DATA IN THIS EXERCISE
----------------
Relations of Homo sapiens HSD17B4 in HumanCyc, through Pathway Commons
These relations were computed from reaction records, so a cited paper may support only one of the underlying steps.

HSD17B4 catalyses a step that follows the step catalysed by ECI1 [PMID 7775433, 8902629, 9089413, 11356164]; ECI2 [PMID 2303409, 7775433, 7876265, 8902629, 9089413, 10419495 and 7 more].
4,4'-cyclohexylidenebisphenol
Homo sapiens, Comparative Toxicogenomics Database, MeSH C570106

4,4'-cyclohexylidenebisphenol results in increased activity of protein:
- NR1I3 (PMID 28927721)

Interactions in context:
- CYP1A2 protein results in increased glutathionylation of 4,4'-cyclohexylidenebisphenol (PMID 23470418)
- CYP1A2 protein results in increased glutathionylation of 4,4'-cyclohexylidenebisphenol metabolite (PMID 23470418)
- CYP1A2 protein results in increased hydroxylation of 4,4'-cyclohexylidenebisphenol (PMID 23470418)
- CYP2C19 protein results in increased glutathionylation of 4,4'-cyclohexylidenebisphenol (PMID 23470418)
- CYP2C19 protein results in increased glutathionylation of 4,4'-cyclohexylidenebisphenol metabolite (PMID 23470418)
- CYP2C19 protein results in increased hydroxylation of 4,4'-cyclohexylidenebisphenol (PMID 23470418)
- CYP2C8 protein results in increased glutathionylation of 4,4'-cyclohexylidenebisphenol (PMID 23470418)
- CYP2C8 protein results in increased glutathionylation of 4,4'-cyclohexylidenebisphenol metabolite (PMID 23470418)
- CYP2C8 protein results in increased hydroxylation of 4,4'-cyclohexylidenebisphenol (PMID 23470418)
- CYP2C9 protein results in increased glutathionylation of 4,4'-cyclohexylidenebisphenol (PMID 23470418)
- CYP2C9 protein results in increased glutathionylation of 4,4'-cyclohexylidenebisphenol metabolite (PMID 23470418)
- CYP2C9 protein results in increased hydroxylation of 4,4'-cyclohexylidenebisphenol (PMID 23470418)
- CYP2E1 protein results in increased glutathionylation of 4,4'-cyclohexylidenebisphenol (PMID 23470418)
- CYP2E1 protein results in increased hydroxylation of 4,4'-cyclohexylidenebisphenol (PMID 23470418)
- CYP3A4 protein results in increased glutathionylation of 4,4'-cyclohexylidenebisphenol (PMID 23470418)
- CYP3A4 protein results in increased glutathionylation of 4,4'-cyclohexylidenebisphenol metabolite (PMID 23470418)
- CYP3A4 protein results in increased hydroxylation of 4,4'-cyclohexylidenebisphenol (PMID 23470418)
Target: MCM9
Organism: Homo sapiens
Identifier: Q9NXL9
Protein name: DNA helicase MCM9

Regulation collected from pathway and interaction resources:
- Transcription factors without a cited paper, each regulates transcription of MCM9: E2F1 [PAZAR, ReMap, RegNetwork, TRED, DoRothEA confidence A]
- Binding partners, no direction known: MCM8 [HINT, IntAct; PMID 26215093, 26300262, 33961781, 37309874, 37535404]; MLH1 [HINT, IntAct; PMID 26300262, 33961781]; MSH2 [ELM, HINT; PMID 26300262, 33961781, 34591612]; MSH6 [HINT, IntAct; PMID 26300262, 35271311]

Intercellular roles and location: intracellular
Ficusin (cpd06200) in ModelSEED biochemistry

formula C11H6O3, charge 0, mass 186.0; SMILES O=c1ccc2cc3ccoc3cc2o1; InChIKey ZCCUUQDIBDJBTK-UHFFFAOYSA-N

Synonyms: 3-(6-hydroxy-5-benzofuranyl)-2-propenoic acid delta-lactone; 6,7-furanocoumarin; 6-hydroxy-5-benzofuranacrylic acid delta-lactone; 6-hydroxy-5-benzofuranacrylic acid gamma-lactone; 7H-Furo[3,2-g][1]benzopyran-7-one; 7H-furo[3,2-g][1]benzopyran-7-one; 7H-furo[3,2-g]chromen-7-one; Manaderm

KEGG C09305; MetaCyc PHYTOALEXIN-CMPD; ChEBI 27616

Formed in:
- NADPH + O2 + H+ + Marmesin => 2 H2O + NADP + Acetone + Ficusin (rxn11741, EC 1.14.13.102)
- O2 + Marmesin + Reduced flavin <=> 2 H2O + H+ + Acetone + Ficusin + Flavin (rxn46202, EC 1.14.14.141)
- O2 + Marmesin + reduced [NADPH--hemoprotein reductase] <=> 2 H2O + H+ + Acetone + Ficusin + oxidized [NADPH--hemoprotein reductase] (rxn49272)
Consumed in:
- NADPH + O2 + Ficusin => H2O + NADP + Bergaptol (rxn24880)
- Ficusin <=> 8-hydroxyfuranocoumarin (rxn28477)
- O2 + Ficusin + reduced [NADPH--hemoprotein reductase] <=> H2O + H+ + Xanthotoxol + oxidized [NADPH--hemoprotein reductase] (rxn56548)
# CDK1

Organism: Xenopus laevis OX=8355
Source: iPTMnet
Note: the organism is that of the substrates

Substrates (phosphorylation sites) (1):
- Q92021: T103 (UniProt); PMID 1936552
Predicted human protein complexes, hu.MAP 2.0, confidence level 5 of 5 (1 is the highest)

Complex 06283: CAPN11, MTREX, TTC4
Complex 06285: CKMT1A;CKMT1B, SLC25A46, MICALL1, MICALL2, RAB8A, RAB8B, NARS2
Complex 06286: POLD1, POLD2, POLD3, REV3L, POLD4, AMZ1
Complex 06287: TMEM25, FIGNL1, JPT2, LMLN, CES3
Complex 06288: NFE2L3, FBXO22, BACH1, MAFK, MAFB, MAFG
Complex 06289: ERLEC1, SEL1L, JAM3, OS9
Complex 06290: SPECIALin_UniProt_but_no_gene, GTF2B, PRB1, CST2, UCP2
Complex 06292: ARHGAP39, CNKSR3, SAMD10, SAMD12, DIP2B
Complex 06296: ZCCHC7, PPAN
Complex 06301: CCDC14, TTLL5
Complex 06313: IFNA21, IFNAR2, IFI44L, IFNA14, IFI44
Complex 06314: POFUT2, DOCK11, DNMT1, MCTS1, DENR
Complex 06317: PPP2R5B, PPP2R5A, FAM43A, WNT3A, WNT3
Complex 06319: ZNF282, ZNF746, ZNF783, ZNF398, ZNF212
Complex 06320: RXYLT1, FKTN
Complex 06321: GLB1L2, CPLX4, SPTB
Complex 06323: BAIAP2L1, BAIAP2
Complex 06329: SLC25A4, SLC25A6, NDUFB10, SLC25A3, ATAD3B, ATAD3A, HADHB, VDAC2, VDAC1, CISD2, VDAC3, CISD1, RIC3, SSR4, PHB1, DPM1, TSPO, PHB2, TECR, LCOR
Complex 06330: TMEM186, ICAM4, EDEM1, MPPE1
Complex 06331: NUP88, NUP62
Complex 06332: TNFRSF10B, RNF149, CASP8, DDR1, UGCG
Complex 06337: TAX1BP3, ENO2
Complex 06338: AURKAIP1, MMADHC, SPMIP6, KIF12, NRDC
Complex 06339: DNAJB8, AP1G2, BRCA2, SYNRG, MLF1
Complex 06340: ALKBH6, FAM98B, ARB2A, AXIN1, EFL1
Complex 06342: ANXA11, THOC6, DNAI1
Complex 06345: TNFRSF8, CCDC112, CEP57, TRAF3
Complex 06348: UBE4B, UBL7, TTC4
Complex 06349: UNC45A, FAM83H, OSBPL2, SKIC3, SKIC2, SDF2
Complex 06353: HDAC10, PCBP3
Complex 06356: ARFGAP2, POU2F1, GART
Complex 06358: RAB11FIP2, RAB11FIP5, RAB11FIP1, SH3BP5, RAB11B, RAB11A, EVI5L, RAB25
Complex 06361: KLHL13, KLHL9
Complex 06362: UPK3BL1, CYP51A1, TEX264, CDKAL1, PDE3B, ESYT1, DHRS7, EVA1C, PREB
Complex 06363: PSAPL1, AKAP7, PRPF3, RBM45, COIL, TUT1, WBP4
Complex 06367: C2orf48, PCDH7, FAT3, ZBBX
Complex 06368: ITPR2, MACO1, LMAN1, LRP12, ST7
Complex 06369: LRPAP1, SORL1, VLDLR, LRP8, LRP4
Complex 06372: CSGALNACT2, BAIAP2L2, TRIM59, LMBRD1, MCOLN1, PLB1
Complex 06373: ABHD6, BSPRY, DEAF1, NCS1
----------------
WHAT YOU WILL DO
If a line in the data above contains the string "confidence", count it; then state only the total.

THE COMPLETED TASK
2